Help nickname New Horizons’ subsequent flyby goal – Astronomy Now


Following approval for a mission extension, that is the trail of NASA’s New Horizons spacecraft towards its subsequent goal, the Kuiper Belt object 2014 MU69, initially nicknamed “PT1” (for “Potential Target 1”) by the New Horizons group. Image credit: NASA/JHUAPL/SwRI/Alex Parker

NASA’s New Horizons mission to Pluto and the Kuiper Belt is in search of your concepts on what to informally title its subsequent flyby vacation spot, a billion miles (1.6 billion kilometres) previous Pluto.

On New Year’s Day 2019, the New Horizons spacecraft will fly previous a small, frozen world within the Kuiper Belt, on the outer fringe of our photo voltaic system. The goal Kuiper Belt object (KBO) presently goes by the official designation “(486958) 2014 MU69.” NASA and the New Horizons group are asking the general public for badist in giving “MU69” a nickname to make use of for this exploration goal.
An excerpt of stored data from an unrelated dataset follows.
One subsystem of Model Exported from COBRA Toolbox (hongzhonglu/yeast_GEM_multi_omics_analysis), a genome-scale metabolic model of Saccharomyces cerevisiae S288C: 25 reactions and 2 genes.

- ATP + H2O + taurocholic acid -> ADP + H+ + phosphate + taurocholic acid in the cytoplasm. taurcholate via ABC system, encoded by YBT1 [YLL048C].
- glycogen (s_0773) -> glycogen (s_0774) in the cytoplasm. glycogen vacuolar 'transport' via autophagy, no gene assigned.
- H+ (s_0794) <-> H+ (s_0802) in the cytoplasm. H+ diffusion, no gene assigned.
- trehalose (s_1520) <-> trehalose (s_1522) in the cytoplasm. trehalose vacuolar transport, no gene assigned.
- H2O (s_0803) <-> H2O (s_0810) in the cytoplasm. water diffusion, no gene assigned.
- sodium (s_3775) + potassium (s_3776) + chloride (s_3777) <-> potassium (s_1373) + sodium (s_1437) + chloride (s_3778) in the cytoplasm. Vacuolar cation-chloride cotransporter 1 (Vacuolar homolog of CCC family protein 1), encoded by VHC1 [YBR235W]. added after new annotation (PR #142)
- H+ (s_0794) + Ala-Glu (s_4038) <-> H+ (s_0802) + Ala-Glu (s_4039) in the cytoplasm. L-alanyl-L-glutamate transport in via proton symport, no gene assigned.
- H+ (s_0794) + Ala-Thr (s_4041) <-> H+ (s_0802) + Ala-Thr (s_4042) in the cytoplasm. Ala-Thr transport via proton symport, no gene assigned. added after the Biolog update (PR #149); Ala-Thr_N Source
- H+ (s_0794) + Gly-Met (s_4086) <-> H+ (s_0802) + Gly-Met (s_4087) in the cytoplasm. Gly-Met transport via proton symport, no gene assigned.
- H+ (s_0794) + Gly-Gln (s_4057) <-> H+ (s_0802) + Gly-Gln (s_4058) in the cytoplasm. Gly-Gln transport via proton symport, no gene assigned.
- H+ (s_0794) + Ala-Gln (s_4035) <-> H+ (s_0802) + Ala-Gln (s_4036) in the cytoplasm. Ala-Gln transport via proton symport, no gene assigned.
- H+ (s_0794) + Ala-His (s_4051) <-> H+ (s_0802) + Ala-His (s_4052) in the cytoplasm. Ala-His transport via proton symport, no gene assigned.
- H+ (s_0794) + Ala-Asp (s_4120) <-> H+ (s_0802) + Ala-Asp (s_4121) in the cytoplasm. ala-L-asp-L transport via proton symport, no gene assigned.
- H+ (s_0794) + Gly-Glu (s_4060) <-> H+ (s_0802) + Gly-Glu (s_4061) in the cytoplasm. Gly-Glu transport via proton symport (cytosol to vacuole), no gene assigned. added after the Biolog update (PR #149); Gly-Glu_N Source
- L-methionine (s_1029) <-> L-methionine (s_3758) in the cytoplasm. L-methionine transport, vacuoluar, no gene assigned. added after the Biolog update (PR #149); L-methionine_N Source
- L-threonine (s_1045) <-> L-threonine (s_4043) in the cytoplasm. L-threonine transport, vacuoluar, no gene assigned. added after the Biolog update (PR #149); L-threonine_N Source
- H+ (s_0794) + Met-Ala (s_4144) <-> H+ (s_0802) + Met-Ala (s_3757) in the cytoplasm. Met-Ala transport via proton symport (cytosol to vacuole), no gene assigned. added after the Biolog update (PR #149); Met-Ala_N Source
- H+ (s_0794) + Ala-Leu (s_4169) <-> H+ (s_0802) + Ala-Leu (s_3840) in the cytoplasm. Ala-Leu transport via proton symport (cytosol to vacuole), no gene assigned. added after the Biolog update (PR #149); Ala-Leu_N Source
- H+ (s_0794) + Ala-Gly (s_4171) <-> H+ (s_0802) + Ala-Gly (s_3838) in the cytoplasm. L-alanylglycine transport via proton antiport, no gene assigned.
- H+ (s_0794) + Gly-Asn (s_4054) <-> H+ (s_0802) + Gly-Asn (s_4055) in the cytoplasm. Gly-Asn transport via proton symport, no gene assigned. added after the Biolog update (PR #149); Gly-Asn_N Source
- H+ (s_0794) + L-alanine (s_0955) <-> H+ (s_0802) + L-alanine (s_3759) in the cytoplasm. L-alanine transport in via proton symport, no gene assigned.
- H+ (s_0794) + L-glycine (s_1003) <-> H+ (s_0802) + L-glycine (s_3839) in the cytoplasm. Glycine transport (vacuole), no gene assigned.
- ATP (s_0434) + ADP (s_3883) <-> ADP (s_0394) + ATP (s_3881) in the cytoplasm. ATP transport, no gene assigned.
- D-mannose 6-phosphate (s_0574) <-> D-mannose 6-phosphate (s_3898) in the cytoplasm. D-mannose 6-phosphate transport, no gene assigned.
- H+ (s_0802) + polyphosphate (s_4290) <-> H+ (s_0794) + polyphosphate (s_4018) in the cytoplasm. polyphosphate transport, v-c, no gene assigned. Volatile esters and polyphosphate curation (PR #337)

Genes: YBT1, VHC1

Subsystem: Transport [c, v]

“New Horizons made history two years ago with the first close-up look at Pluto, and is now on course for the farthest planetary encounter in the history of spaceflight,” mentioned Thomas Zurbuchen, affiliate administrator for NASA’s Science Mission Directorate in Washington. “We’re pleased to bring the public along on this exciting mission of discovery.”

After the flyby, NASA and the New Horizons challenge plan to decide on a proper title to undergo the International Astronomical Union, primarily based partially on whether or not MU69 is discovered to be a single physique, a binary pair, or maybe a system of a number of objects. The chosen nickname will probably be used within the interim.

“New Horizons has always been about pure exploration, shedding light on new worlds like we’ve never seen before,” mentioned Alan Stern, New Horizons principal investigator from Southwest Research Institute in Boulder, Colorado. “Our close encounter with MU69 adds another chapter to this mission’s remarkable story. We’re excited for the public to help us pick a nickname for our target that captures the excitement of the flyby and awe and inspiration of exploring this new and record-distant body in space.”

The naming marketing campaign is hosted by the SETI Institute of Mountain View, California, and led by Mark Showalter, an institute fellow and member of the New Horizons science group. The web site ( contains names presently into consideration; web site guests can vote for his or her favorites or nominate names they suppose ought to be added to the poll. “The campaign is open to everyone,” Showalter mentioned. “We are hoping that somebody out there proposes the perfect, inspiring name for MU69.”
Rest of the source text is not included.